Vinod Mehta was the consummate commentator who never saw either side of the political coin as any less brighter. In fact, he deduced the cause and effect, using both. In his columns, he placed firm opinions without a preface, followed by the very minimum of arguments in support. He had the patience to let the readers mull on an issue and, in the process, mature in the art of political appreciation. He neither flogged a political fault to death nor sang paeans to a success, the hallmark of a quintessential observer. It was the visual media that brought out Mehta’s persona, in full flow and endeared him to countless admirers. Handsome and debonair, with a shock of white hair, twinkle in the eyes and the lips trying hard to suppress the bemusement inside, he often stood out in the panel at debate. He gladly suffered the cacophony of panellists and overbearing anchors and, most of the time, was the last to be heard.
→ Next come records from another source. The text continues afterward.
A KEGG organism pathway
Organism: Eptesicus fuscus (big brown bat) (Eukaryotes > Animals > Mammals > Chiroptera)

[Interactions and regulation (reference wiring, genes placed by orthology)]
  RSPO1 group (RSPO1, RSPO2, RSPO3, RSPO4) is linked to LGR4/LGR5/LGR6 (relation type not given).
  RSPO1 group inhibits RNF43 and ZNRF3.
  ZNRF3 inhibits FZD2 group (FZD2, FZD3, FZD4, FZD5, FZD8, FZD6, FZD7, FZD1, FZD9, FZD10).
  FZD2 group acts indirectly on DVL1/DVL2/DVL3.
  DVL1/DVL2/DVL3 inhibits GSK3B.
  DVL1/DVL2/DVL3 binds CSNK2A2/CSNK2A1/CSNK2B.
  GSK3B binds FRAT1/FRAT2.
  GSK3B inhibits CTNNB1 by phosphorylation.
  FRAT1/FRAT2 binds DVL1/DVL2/DVL3.
  CTNNB1 activates TCF7 group (TCF7, TCF7L1, TCF7L2, LEF1).
  TCF7 group induces expression of MYC, JUN, FOSL1, CCND1/CCND2/CCND3, PPARD and MMP7.
  RNF43 inhibits FZD2 group.
  PORCN activates WNT2B group (WNT2B, WNT2, WNT3, WNT3A, WNT4, WNT5A, WNT5B, WNT6, WNT7B, WNT7A, WNT8B, WNT8A, WNT9B, WNT9A, WNT10B, WNT10A, WNT11, WNT16, WNT1).
  WNT2B group activates FZD2 group and LRP6/LRP5.
  LRP6/LRP5 binds FZD2 group.
  CER1 inhibits WNT2B group.
  NOTUM inhibits WNT2B group.
  SERPINF1 inhibits LRP6/LRP5.
  SFRP1 group (SFRP1, SFRP2, FRZB, SFRP4, SFRP5) inhibits WNT2B group and FZD2 group.
  CXXC4 inhibits DVL1/DVL2/DVL3.
  PRKACB/PRKACA binds PSEN1.
  PRKACB/PRKACA inhibits GSK3B.
  PRKACB/PRKACA phosphorylates CTNNB1.
  PSEN1 activates CTNNB1.
  CSNK1A1 group (CSNK1A1, 103283520 [CSNK1A], 103291036 [CSNK1A], 103291620 [CSNK1A], 103298433 [CSNK1A], 103305368 [CSNK1A]) binds AXIN1/AXIN2 and CTNNB1.
  AXIN1/AXIN2 binds CSNK1E, DVL1/DVL2/DVL3, GSK3B, APC/APC2 and CTNNB1.
  APC/APC2 binds CTNNB1 and DVL1/DVL2/DVL3.
  LZTS2 inhibits CTNNB1.
  MAP3K7 phosphorylates NLK.
  NLK inhibits TCF7 group by phosphorylation.
  CHD8 inhibits CTNNB1.
  RUVBL1 binds TCF7 group and CTNNB1.
  SMAD4 activates TCF7 group.
  CREBBP/EP300 binds TCF7 group.
  WIF1 inhibits WNT2B group.
  DKK4/DKK2/DKK1 inhibits LRP6/LRP5.
  SOST inhibits LRP6/LRP5.
  BAMBI activates LRP6/LRP5 and FZD2 group by binding.
  BAMBI activates DVL1/DVL2/DVL3.
  APCDD1L/APCDD1 inhibits WNT2B group and LRP6/LRP5.
  NKD1/NKD2 activates DVL1/DVL2/DVL3.
  NKD1/NKD2 inhibits DVL1/DVL2/DVL3.
  DVL1/DVL2/DVL3 acts indirectly on RAC1/RAC2/RAC3.
  DVL1/DVL2/DVL3 binds VANGL1/VANGL2 and PRICKLE1 group (PRICKLE1, PRICKLE2, PRICKLE3, PRICKLE4).
  PRICKLE1 group binds VANGL1/VANGL2.
  RAC1/RAC2/RAC3 activates MAPK10/MAPK8/MAPK9.
  SENP2 inhibits DVL1/DVL2/DVL3.
  TP53 acts indirectly on SIAH1/103299113 [SIAH1]/129150784 [SIAH1].
  SIAH1/103299113 [SIAH1]/129150784 [SIAH1] binds CACYBP and CTNNB1.
  CACYBP binds 129149958 [SKP1]/129152067 [SKP1].
  129149958 [SKP1]/129152067 [SKP1] binds TBL1XR1/TBL1X/103304554 [TBL1].
  TBL1XR1/TBL1X/103304554 [TBL1] binds APC/APC2.
  TBL1XR1/TBL1X/103304554 [TBL1] ubiquitinates CTNNB1.
  APC/APC2 binds 129149958 [SKP1]/129152067 [SKP1].
  BTRC/FBXW11 ubiquitinates CTNNB1.
  BTRC/FBXW11 binds 129149958 [SKP1]/129152067 [SKP1].
  129149958 [SKP1]/129152067 [SKP1] binds CUL1.
  CUL1 binds RBX1.
  CTNNBIP1 inhibits CTNNB1.
  MCC inhibits CCAR2.
  CCAR2 inhibits SIRT1.
  SIRT1 inhibits CTNNB1.
  SOX17 inhibits TCF7 group.
  CTBP1/CTBP2 inhibits TCF7 group.
  TLE7 group (TLE7, TLE1, TLE2, TLE6, TLE3, 103286511 [GRO]) inhibits TCF7 group.
  CTNND2 inhibits TCF7 group.
  RHOA/103295254 [RHOA] acts indirectly on MAPK10/MAPK8/MAPK9.
  RHOA/103295254 [RHOA] dissociates from DAAM1/DAAM2.
  RHOA/103295254 [RHOA] activates ROCK2.
  DAAM1/DAAM2 binds DVL1/DVL2/DVL3.
  WNT11 activates FZD2 group.
  FZD2 group binds GPC4, ROR1/ROR2 and RYK.
  INVS binds DVL1/DVL2/DVL3.
  WNT5A/WNT5B activates FZD2 group.
  FZD2 group acts indirectly on PLCB1 group (PLCB1, PLCB4, PLCB2, PLCB3).
  PLCB1 group is linked to CAMK2G group (CAMK2G, CAMK2A, CAMK2D, CAMK2B), PPP3CB group (PPP3CB, PPP3CC, PPP3CA, PPP3R2, PPP3R1) and PRKCA/PRKCB/PRKCG via Calcium cation.
  PPP3CB group dephosphorylates NFATC1 group (NFATC1, NFATC2, NFATC3, NFATC4).

[Genes]
  FRZB (103283266): secreted frizzled-related protein 3 isoform X1 [K25481]
  RSPO3 (103283314): R-spondin-3 [K23098]
  103283520: casein kinase I-like [K08957; EC 2.7.11.1]
  PSEN1 (103283603): presenilin-1 isoform X2 [K04505; EC 3.4.23.-]
  DAAM1 (103283692): disheveled-associated activator of morphogenesis 1 [K04512]
  SMAD3 (103283787): mothers against decapentaplegic homolog 3 [K23605]
  JUN (103284067): transcription factor Jun [K04448]
  PRKACB (103284158): cAMP-dependent protein kinase catalytic subunit beta [K04345; EC 2.7.11.11]
  ROR1 (103284237): inactive tyrosine-protein kinase transmembrane receptor ROR1 isoform X1 [K05122; EC 2.7.10.1]
  CSNK2A2 (103284542): casein kinase II subunit alpha' [K03097; EC 2.7.11.1]
  NFATC3 (103284606): nuclear factor of activated T-cells, cytoplasmic 3 isoform X1 [K17333]
  TLE7 (103284844): transducin-like enhancer protein 7 [K04497]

The channels must be happy it was thus, as viewers waited till the end to hear him. Brevity is the soul of wit as also expression of an incisive thought. And Mehta provided that capsule of politics to the viewers as a reviving night cap and one went to bed with a feeling that politics is not that bad after all!
R Narayanan, Ghaziabad
Guv’s view distinct from RBI’s
Apropos of your interview with former RBI Governor C Rangarajan, “RBI Governor should have casting vote in monetary policy panel” (March 5), how can Rangarajan say that decision of RBI is the decision of the Governor? Perhaps RBI, during Rangarajan’s tenure as Governor, would have functioned in that way. If we are equating a position with the institution, then it is against public policy. Usually inflation policy and such other important policies are decided by the Governor not only in consultation with his colleagues in the central bank but also with the functionaries from the finance ministry. No individual, howsoever, endowed with knowledge and intelligence, can equate himself with an institution. Even the institutions, including RBI, do not have internal norms that bestows unilateral authority on RBI Governor. If a particular policy is communicated to the market by the Governor, it does not mean that it represents Governor’s decision. In case of divided opinion, the Governor should strive for consensus.